What needs to be done> Going line by line through the data below, report how many lines include the word "xlsx", with nothing added.
########################################
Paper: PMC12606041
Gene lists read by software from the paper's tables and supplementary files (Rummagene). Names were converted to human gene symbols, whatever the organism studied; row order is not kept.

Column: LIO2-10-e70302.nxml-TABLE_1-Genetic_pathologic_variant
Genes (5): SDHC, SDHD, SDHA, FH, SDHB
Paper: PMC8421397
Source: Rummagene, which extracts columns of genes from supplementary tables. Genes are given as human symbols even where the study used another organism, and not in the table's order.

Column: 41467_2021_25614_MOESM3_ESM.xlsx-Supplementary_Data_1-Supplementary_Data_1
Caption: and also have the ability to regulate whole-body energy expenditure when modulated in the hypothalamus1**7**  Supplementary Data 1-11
########################################
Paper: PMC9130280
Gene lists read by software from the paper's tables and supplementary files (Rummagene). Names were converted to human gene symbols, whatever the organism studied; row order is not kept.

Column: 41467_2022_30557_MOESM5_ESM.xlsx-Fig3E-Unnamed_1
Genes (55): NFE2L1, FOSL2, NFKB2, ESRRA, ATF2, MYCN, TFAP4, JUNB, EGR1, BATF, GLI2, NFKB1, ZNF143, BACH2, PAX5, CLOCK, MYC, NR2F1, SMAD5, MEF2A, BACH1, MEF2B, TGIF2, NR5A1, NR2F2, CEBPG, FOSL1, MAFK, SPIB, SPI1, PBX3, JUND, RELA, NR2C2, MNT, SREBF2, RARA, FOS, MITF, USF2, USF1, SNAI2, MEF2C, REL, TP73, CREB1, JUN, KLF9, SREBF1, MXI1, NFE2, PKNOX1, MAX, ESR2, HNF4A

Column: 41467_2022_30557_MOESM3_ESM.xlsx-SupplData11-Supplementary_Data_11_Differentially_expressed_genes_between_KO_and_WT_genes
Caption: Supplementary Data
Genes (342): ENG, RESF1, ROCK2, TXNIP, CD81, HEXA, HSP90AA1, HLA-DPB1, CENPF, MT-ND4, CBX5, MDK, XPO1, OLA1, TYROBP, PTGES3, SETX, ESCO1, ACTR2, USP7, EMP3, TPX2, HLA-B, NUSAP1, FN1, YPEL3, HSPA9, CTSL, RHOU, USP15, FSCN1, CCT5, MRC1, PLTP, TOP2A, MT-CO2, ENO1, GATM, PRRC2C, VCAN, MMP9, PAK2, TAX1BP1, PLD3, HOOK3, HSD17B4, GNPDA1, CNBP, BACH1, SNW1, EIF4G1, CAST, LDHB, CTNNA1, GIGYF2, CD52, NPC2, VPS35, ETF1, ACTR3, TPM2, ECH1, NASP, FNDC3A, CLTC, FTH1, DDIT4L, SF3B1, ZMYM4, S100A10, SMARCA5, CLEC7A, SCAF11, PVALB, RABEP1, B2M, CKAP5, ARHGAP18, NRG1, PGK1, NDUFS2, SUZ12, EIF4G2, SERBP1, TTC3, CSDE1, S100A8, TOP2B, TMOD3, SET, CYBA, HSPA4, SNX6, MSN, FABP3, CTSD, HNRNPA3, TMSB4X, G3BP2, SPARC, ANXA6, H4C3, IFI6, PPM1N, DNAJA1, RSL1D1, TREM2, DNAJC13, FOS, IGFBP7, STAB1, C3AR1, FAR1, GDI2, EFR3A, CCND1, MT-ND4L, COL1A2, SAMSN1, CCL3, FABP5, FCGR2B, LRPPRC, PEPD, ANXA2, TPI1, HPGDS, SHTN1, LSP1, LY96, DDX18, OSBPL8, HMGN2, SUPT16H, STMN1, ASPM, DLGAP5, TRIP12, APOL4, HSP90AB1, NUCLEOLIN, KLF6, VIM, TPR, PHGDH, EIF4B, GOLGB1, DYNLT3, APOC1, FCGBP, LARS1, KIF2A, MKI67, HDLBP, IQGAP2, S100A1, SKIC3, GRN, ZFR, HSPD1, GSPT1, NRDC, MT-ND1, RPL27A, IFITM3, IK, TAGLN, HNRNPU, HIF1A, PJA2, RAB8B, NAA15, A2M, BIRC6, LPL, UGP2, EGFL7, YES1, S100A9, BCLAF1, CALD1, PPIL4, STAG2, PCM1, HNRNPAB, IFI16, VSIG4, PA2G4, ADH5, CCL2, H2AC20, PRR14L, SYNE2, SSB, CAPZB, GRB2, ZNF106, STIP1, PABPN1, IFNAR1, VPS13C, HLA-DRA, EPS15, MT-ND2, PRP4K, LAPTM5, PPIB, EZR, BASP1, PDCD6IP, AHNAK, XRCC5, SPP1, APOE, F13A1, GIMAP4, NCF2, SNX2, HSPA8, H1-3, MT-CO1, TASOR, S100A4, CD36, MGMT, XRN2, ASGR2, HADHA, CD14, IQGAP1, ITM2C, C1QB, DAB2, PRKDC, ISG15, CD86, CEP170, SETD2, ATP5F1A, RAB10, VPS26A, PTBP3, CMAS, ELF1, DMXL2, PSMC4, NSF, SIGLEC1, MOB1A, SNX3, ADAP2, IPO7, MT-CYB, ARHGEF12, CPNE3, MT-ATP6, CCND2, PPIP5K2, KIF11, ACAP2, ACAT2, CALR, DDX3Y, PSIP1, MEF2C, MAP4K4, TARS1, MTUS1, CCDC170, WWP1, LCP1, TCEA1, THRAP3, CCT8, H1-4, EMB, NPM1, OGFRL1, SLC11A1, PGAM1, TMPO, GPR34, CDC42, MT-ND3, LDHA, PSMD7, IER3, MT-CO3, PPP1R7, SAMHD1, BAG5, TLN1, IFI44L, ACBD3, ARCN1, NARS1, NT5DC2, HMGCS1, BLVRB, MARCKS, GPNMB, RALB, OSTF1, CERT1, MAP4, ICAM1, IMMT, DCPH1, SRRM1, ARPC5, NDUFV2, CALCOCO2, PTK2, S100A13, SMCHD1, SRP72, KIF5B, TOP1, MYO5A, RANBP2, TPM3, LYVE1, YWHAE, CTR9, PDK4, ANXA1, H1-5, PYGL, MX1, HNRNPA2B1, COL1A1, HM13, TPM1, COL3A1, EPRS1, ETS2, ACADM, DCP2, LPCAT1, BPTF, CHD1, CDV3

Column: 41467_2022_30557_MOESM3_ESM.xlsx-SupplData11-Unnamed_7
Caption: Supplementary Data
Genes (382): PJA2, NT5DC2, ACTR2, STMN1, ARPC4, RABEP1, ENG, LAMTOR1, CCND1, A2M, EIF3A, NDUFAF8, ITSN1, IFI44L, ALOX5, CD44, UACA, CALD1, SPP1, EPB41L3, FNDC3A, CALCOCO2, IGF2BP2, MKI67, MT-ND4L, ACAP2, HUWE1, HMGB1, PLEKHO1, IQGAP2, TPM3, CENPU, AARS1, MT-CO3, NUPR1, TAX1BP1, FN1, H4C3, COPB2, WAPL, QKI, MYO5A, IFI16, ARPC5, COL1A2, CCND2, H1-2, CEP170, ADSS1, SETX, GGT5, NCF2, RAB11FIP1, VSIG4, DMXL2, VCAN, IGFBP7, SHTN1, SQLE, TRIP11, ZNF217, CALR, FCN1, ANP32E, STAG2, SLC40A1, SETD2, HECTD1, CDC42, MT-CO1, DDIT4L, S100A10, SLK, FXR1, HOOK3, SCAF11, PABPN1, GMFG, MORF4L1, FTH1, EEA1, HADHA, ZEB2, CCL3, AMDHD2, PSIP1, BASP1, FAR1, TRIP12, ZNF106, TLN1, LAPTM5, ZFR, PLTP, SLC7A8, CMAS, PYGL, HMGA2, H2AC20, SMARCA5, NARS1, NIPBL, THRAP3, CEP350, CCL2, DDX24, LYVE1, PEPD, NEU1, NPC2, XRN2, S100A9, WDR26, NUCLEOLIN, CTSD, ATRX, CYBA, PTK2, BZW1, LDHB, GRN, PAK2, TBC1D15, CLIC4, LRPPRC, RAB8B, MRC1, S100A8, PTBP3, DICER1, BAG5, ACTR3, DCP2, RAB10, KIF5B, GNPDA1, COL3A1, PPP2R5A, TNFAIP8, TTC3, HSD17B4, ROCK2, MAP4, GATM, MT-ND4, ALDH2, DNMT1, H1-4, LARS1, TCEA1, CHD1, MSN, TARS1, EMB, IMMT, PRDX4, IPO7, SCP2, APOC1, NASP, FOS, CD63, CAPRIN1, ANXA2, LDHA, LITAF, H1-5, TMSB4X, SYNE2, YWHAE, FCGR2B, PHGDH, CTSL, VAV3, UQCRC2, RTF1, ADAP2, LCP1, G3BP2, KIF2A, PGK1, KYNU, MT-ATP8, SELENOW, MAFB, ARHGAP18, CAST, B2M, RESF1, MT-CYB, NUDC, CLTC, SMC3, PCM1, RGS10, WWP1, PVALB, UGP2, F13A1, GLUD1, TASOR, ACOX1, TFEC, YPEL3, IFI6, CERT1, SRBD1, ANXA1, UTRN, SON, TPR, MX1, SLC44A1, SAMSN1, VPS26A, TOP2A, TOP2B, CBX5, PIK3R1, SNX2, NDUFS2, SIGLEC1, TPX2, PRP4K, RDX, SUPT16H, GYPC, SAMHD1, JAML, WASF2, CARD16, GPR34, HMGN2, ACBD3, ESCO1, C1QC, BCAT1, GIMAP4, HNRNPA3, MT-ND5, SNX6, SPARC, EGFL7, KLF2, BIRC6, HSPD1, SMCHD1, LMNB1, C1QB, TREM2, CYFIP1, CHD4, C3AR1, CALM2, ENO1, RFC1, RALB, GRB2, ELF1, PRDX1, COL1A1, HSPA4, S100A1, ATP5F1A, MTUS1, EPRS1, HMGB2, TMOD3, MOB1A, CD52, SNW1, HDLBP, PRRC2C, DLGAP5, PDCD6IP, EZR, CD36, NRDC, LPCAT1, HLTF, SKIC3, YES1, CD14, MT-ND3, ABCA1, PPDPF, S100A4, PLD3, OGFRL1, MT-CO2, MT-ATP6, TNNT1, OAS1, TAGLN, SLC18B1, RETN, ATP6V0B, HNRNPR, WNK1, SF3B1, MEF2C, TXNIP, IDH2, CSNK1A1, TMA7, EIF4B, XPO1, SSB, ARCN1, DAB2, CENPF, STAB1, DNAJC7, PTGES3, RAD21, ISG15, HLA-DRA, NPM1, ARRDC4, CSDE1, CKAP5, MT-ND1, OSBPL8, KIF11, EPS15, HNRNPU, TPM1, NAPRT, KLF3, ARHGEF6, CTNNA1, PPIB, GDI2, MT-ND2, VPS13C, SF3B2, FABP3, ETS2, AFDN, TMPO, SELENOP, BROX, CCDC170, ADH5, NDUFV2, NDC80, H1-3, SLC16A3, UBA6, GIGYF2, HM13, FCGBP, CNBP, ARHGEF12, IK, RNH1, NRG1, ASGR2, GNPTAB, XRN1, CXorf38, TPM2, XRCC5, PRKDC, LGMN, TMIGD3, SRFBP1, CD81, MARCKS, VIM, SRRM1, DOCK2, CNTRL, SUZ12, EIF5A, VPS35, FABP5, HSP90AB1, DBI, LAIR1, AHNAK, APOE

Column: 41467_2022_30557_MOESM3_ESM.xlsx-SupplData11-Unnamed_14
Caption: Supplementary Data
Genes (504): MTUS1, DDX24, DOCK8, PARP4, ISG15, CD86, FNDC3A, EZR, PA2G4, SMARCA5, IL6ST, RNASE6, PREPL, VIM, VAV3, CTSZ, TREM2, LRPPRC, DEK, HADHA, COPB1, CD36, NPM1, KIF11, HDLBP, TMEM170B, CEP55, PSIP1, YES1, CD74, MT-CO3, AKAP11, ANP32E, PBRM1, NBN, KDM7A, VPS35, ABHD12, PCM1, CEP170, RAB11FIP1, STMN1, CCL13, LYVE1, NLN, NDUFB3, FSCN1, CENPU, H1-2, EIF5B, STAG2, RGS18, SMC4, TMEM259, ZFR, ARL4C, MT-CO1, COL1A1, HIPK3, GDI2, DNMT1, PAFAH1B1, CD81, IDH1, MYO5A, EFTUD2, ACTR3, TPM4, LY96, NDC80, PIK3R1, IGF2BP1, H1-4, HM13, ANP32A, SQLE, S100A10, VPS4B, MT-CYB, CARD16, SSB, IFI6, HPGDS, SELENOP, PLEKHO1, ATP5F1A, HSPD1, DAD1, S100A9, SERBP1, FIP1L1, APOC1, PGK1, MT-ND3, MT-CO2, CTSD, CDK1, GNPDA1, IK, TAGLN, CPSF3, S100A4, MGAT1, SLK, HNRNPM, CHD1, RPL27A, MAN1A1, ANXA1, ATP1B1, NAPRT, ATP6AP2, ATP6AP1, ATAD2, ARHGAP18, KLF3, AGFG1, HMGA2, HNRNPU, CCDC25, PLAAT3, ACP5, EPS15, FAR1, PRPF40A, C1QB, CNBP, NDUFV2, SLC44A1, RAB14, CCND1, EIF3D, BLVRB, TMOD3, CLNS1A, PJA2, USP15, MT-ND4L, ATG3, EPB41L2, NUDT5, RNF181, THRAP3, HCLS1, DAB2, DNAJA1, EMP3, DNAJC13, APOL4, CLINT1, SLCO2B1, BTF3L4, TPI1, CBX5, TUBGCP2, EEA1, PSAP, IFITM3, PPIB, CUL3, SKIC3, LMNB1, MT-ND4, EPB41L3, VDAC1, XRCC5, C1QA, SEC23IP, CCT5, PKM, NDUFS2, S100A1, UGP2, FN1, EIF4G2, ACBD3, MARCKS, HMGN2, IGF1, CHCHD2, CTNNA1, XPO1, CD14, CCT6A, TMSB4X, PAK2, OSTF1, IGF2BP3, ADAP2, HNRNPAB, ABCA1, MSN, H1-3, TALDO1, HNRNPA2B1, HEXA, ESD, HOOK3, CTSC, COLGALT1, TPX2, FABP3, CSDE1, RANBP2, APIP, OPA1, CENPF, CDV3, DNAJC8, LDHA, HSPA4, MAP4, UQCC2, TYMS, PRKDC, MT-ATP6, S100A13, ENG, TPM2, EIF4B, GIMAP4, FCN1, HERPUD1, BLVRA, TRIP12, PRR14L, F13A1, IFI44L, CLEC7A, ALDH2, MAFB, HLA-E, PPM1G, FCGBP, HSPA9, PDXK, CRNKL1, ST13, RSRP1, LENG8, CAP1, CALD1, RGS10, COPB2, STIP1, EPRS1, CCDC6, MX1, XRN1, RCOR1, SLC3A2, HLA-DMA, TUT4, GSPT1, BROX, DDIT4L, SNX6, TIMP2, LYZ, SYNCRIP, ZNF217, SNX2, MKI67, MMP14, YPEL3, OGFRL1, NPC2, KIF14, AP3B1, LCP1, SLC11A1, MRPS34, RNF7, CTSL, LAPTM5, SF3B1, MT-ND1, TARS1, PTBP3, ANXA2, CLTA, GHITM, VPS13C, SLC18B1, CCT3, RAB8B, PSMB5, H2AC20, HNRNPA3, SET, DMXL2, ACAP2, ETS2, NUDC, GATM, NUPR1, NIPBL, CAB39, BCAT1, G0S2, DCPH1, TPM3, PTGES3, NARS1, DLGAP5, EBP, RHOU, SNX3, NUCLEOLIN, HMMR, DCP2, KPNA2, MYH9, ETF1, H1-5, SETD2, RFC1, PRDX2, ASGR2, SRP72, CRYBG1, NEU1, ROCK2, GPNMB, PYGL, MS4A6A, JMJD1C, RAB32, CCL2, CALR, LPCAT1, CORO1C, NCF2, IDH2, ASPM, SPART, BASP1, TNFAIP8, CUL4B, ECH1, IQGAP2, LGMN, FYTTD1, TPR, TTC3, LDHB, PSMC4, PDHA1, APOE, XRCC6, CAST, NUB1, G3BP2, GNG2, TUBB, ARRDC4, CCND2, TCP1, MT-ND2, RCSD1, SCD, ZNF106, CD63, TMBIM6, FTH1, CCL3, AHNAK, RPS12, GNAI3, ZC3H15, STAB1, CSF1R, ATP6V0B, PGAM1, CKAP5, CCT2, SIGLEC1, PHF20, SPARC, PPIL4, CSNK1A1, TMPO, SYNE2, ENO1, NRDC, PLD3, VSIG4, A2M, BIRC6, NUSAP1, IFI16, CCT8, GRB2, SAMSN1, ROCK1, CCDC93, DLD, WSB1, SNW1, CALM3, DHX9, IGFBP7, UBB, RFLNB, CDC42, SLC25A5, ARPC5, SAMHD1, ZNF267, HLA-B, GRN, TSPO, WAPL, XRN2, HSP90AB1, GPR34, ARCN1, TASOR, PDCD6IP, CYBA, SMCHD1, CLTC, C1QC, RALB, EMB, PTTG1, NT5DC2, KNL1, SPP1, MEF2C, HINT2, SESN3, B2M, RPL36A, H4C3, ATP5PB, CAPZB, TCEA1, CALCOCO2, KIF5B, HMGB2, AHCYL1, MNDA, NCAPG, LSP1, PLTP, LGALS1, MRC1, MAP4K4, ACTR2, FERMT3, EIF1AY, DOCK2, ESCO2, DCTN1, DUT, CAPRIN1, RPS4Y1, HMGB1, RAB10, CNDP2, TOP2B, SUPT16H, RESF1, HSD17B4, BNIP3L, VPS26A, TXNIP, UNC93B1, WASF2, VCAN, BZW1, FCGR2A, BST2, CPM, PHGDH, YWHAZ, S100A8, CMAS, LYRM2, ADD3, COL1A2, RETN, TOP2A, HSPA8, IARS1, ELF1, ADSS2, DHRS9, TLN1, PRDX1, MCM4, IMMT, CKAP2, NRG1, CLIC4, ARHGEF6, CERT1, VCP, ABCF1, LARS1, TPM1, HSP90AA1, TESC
########################################
Response area> 5